## What you need to do
When you come to the line with "H2O + O-Phospho-4-hydroxy-L-threonine", begin repeating; continue exactly through the final line of the records and include nothing from before.

(Stored records)
_ _ _ _ _ _ _

One subsystem of AGORA2 Enterococcus faecalis 12107, a genome-scale metabolic model of Enterococcus faecalis 12107, version 2.01: 3 reactions and 3 genes.

1. 4-Hydroxy-L-threonine synthase, EC 4.2.3.1
   H2O + O-Phospho-4-hydroxy-L-threonine → 4-Hydroxy-L-threonine + phosphate  (cytosol)
   Genes: UMM_RS13195
   MetaNetX MNXR239

2. Erythronate 4-phosphate (4per) dehydrogenase, EC 1.1.1.290
   4-Phospho-D-erythronate + NAD+ ⇌ H+ + NADH + 2-Oxo-3-hydroxy-4-phosphobutanoate  (cytosol)
   Genes: 1158664.3.2521_4.peg
   MetaNetX MNXR4160

3. Pyridoxal Kinase, EC 2.7.1.35
   ATP + Pyridoxal → ADP + H+ + Pyridoxal 5-phosphate  (cytosol)
   Genes: 1158664.3.1653_12.peg
   Rhea 10227; KEGG R00174; MetaNetX MNXR103361

Subsystem: Vitamin B6 metabolism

_ _ _ _ _ _ _

## Response to the task
   H2O + O-Phospho-4-hydroxy-L-threonine → 4-Hydroxy-L-threonine + phosphate  (cytosol)
   Genes: UMM_RS13195
   MetaNetX MNXR239

2. Erythronate 4-phosphate (4per) dehydrogenase, EC 1.1.1.290
   4-Phospho-D-erythronate + NAD+ ⇌ H+ + NADH + 2-Oxo-3-hydroxy-4-phosphobutanoate  (cytosol)
   Genes: 1158664.3.2521_4.peg
   MetaNetX MNXR4160

3. Pyridoxal Kinase, EC 2.7.1.35
   ATP + Pyridoxal → ADP + H+ + Pyridoxal 5-phosphate  (cytosol)
   Genes: 1158664.3.1653_12.peg
   Rhea 10227; KEGG R00174; MetaNetX MNXR103361

Subsystem: Vitamin B6 metabolism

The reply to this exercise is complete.